- Instructions for the task -
Copy all of the records exactly.

Entries taken from a collection
================================

2702.337 (emmamglass/Gardnerella_Pangenome): Glycerophospholipid metabolism
Organism: Gardnerella vaginalis
6 reactions and 5 genes.
The model file names no subsystems; reactions are grouped by the subsystem or pathway that their identifiers have in BiGG, VMH, KEGG or MetaCyc.

1. 1.1.1.8-RXN, EC 1.1.1.94
   NAD + Glycerol-3-phosphate ⇌ NADH + H+ + Glycerone-phosphate  (cytosol)
   Genes: gvh:HMPREF9231_1244

2. Glycerol-3-Phosphate Dehydrogenase (Nad(P)+)-(Nadp), EC 1.1.1.94
   NADP + Glycerol-3-phosphate ⇌ NADPH + H+ + Glycerone-phosphate  (cytosol)
   Genes: gvh:HMPREF9231_1244

3. CTP:phosphatidate cytidyltransferase, EC 2.7.7.41
   CTP + 1,2-diacyl-sn-glycerol 3-phosphate ⇌ PPi + CDP-diacylglycerol  (cytosol)
   Genes: gvg:HMPREF0421_20811

4. CDPdiacylglycerol:sn-glycerol-3-phosphate 3-phosphatidyltransferase, EC 2.7.8.5
   Glycerol-3-phosphate + CDP-diacylglycerol ⇌ CMP + Phosphatidylglycerophosphate + H+  (cytosol)
   Genes: gvg:HMPREF0421_20870 or gvh:HMPREF9231_0710

5. Cdp-Diacylglycerol:Phosphatidylglycerol 3-Phosphatidyltransferase, EC 2.7.8.-
   CDP-diacylglycerol + Phosphatidylglycerol ⇌ Cardiolipin + CMP + H+  (cytosol)
   Genes: gvg:HMPREF0421_20814

6. 2,3-bis-(O-phytanyl)-sn-glycerol 1-phosphate:acceptor oxidoreductase, EC 1.3.99.34
   A + (2S)-2,3-bis{[(3R,7R,11R)-3,7,11,15-tetramethylhexadecyl]oxy}propyl phosphate ⇌ 2,3-Bis-O-(geranylgeranyl)glycerol 1-phosphate + AH2  (cytosol)

Genes: gvg:HMPREF0421_20870, gvh:HMPREF9231_0710, gvg:HMPREF0421_20814, gvh:HMPREF9231_1244, gvg:HMPREF0421_20811
Tyrosine metabolism in Bacteroides ovatus ATCC 8483
Subsystem of AGORA2 Bacteroides ovatus ATCC 8483, a genome-scale metabolic model of Bacteroides ovatus ATCC 8483, version 2.01. It holds 8 reactions and 11 genes.

1. Arogenate dehydrogenase (NAD+) (L_AROND), EC 1.3.1.43
   L-Arogenate + NAD+ <=> CO2 + NADH + L-tyrosine  (cytosol)
   Genes: 411476.11.1417_24.peg
   MetaNetX MNXR7251

2. 2-iminoacetate synthase (2IMZS)
   S-Adenosyl-L-methionine + NADPH + L-tyrosine <=> 5-Deoxyadenosine + H+ + Iminoglycine + L-methionine + NADP+ + p-Cresol  (cytosol)
   Genes: 411476.11.112.peg or 411476.11.3907.peg

3. L-Tyrosine Carboxy-Lyase (TYRCBOX), EC 4.1.1.25, 4.1.1.28
   H+ + L-tyrosine => CO2 + Tyramine  (cytosol)
   KEGG R00736; MetaNetX MNXR104990

4. Tyrosine Transaminase (TYRTA), EC 2.6.1.1, 2.6.1.5, 2.6.1.57, 2.6.1.9
   2-Oxoglutarate + L-tyrosine <=> 3-(4-hydroxyphenyl)pyruvate + L-glutamate  (cytosol)
   Genes: 411476.11.1120_20.peg or 411476.11.1419_16_21.peg or 411476.11.1419_16_21.peg or 411476.11.2146_20.peg or 411476.11.2522_21.peg or 411476.11.2550_21.peg or 411476.11.2992_21.peg or 411476.11.3460_21.peg
   KEGG R00734; MetaNetX MNXR105000

5. indolepyruvate ferredoxin oxidoreductase (hydroxyphenylpyvurate) (IOR3), EC 1.2.7.8
   3-(4-hydroxyphenyl)pyruvate + CoA + Oxidized ferredoxin + H+ <=> CO2 + Reduced ferredoxin + 4-Hydroxyphenylacetyl-CoA  (cytosol)

6. phenylacetate-CoA ligase (hydroxyphenylacetate) (PACCOAL2r), EC 6.2.1.-
   4-hydroxyphenylacetate + ATP + CoA <=> AMP + 4-Hydroxyphenylacetyl-CoA + Diphosphate  (cytosol)

7. prephenate dehydrogenase (PPND), EC 1.3.1.12
   NAD+ + Prephenate => 3-(4-hydroxyphenyl)pyruvate + CO2 + NADH  (cytosol)
   Genes: 411476.11.1417_24.peg
   MetaNetX MNXR4402

8. PrephenateNADP+ oxidoreductase(decarboxylating) (PPND2), EC 1.3.1.13
   NADP+ + Prephenate => 3-(4-hydroxyphenyl)pyruvate + CO2 + NADPH  (cytosol)
   Genes: 411476.11.peg.1417
   MetaNetX MNXR4403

================================

- Answer section -
2702.337 (emmamglass/Gardnerella_Pangenome): Glycerophospholipid metabolism
Organism: Gardnerella vaginalis
6 reactions and 5 genes.
The model file names no subsystems; reactions are grouped by the subsystem or pathway that their identifiers have in BiGG, VMH, KEGG or MetaCyc.

1. 1.1.1.8-RXN, EC 1.1.1.94
   NAD + Glycerol-3-phosphate ⇌ NADH + H+ + Glycerone-phosphate  (cytosol)
   Genes: gvh:HMPREF9231_1244

2. Glycerol-3-Phosphate Dehydrogenase (Nad(P)+)-(Nadp), EC 1.1.1.94
   NADP + Glycerol-3-phosphate ⇌ NADPH + H+ + Glycerone-phosphate  (cytosol)
   Genes: gvh:HMPREF9231_1244

3. CTP:phosphatidate cytidyltransferase, EC 2.7.7.41
   CTP + 1,2-diacyl-sn-glycerol 3-phosphate ⇌ PPi + CDP-diacylglycerol  (cytosol)
   Genes: gvg:HMPREF0421_20811

4. CDPdiacylglycerol:sn-glycerol-3-phosphate 3-phosphatidyltransferase, EC 2.7.8.5
   Glycerol-3-phosphate + CDP-diacylglycerol ⇌ CMP + Phosphatidylglycerophosphate + H+  (cytosol)
   Genes: gvg:HMPREF0421_20870 or gvh:HMPREF9231_0710

5. Cdp-Diacylglycerol:Phosphatidylglycerol 3-Phosphatidyltransferase, EC 2.7.8.-
   CDP-diacylglycerol + Phosphatidylglycerol ⇌ Cardiolipin + CMP + H+  (cytosol)
   Genes: gvg:HMPREF0421_20814

6. 2,3-bis-(O-phytanyl)-sn-glycerol 1-phosphate:acceptor oxidoreductase, EC 1.3.99.34
   A + (2S)-2,3-bis{[(3R,7R,11R)-3,7,11,15-tetramethylhexadecyl]oxy}propyl phosphate ⇌ 2,3-Bis-O-(geranylgeranyl)glycerol 1-phosphate + AH2  (cytosol)

Genes: gvg:HMPREF0421_20870, gvh:HMPREF9231_0710, gvg:HMPREF0421_20814, gvh:HMPREF9231_1244, gvg:HMPREF0421_20811
Tyrosine metabolism in Bacteroides ovatus ATCC 8483
Subsystem of AGORA2 Bacteroides ovatus ATCC 8483, a genome-scale metabolic model of Bacteroides ovatus ATCC 8483, version 2.01. It holds 8 reactions and 11 genes.

1. Arogenate dehydrogenase (NAD+) (L_AROND), EC 1.3.1.43
   L-Arogenate + NAD+ <=> CO2 + NADH + L-tyrosine  (cytosol)
   Genes: 411476.11.1417_24.peg
   MetaNetX MNXR7251

2. 2-iminoacetate synthase (2IMZS)
   S-Adenosyl-L-methionine + NADPH + L-tyrosine <=> 5-Deoxyadenosine + H+ + Iminoglycine + L-methionine + NADP+ + p-Cresol  (cytosol)
   Genes: 411476.11.112.peg or 411476.11.3907.peg

3. L-Tyrosine Carboxy-Lyase (TYRCBOX), EC 4.1.1.25, 4.1.1.28
   H+ + L-tyrosine => CO2 + Tyramine  (cytosol)
   KEGG R00736; MetaNetX MNXR104990

4. Tyrosine Transaminase (TYRTA), EC 2.6.1.1, 2.6.1.5, 2.6.1.57, 2.6.1.9
   2-Oxoglutarate + L-tyrosine <=> 3-(4-hydroxyphenyl)pyruvate + L-glutamate  (cytosol)
   Genes: 411476.11.1120_20.peg or 411476.11.1419_16_21.peg or 411476.11.1419_16_21.peg or 411476.11.2146_20.peg or 411476.11.2522_21.peg or 411476.11.2550_21.peg or 411476.11.2992_21.peg or 411476.11.3460_21.peg
   KEGG R00734; MetaNetX MNXR105000

5. indolepyruvate ferredoxin oxidoreductase (hydroxyphenylpyvurate) (IOR3), EC 1.2.7.8
   3-(4-hydroxyphenyl)pyruvate + CoA + Oxidized ferredoxin + H+ <=> CO2 + Reduced ferredoxin + 4-Hydroxyphenylacetyl-CoA  (cytosol)

6. phenylacetate-CoA ligase (hydroxyphenylacetate) (PACCOAL2r), EC 6.2.1.-
   4-hydroxyphenylacetate + ATP + CoA <=> AMP + 4-Hydroxyphenylacetyl-CoA + Diphosphate  (cytosol)

7. prephenate dehydrogenase (PPND), EC 1.3.1.12
   NAD+ + Prephenate => 3-(4-hydroxyphenyl)pyruvate + CO2 + NADH  (cytosol)
   Genes: 411476.11.1417_24.peg
   MetaNetX MNXR4402

8. PrephenateNADP+ oxidoreductase(decarboxylating) (PPND2), EC 1.3.1.13
   NADP+ + Prephenate => 3-(4-hydroxyphenyl)pyruvate + CO2 + NADPH  (cytosol)
   Genes: 411476.11.peg.1417
   MetaNetX MNXR4403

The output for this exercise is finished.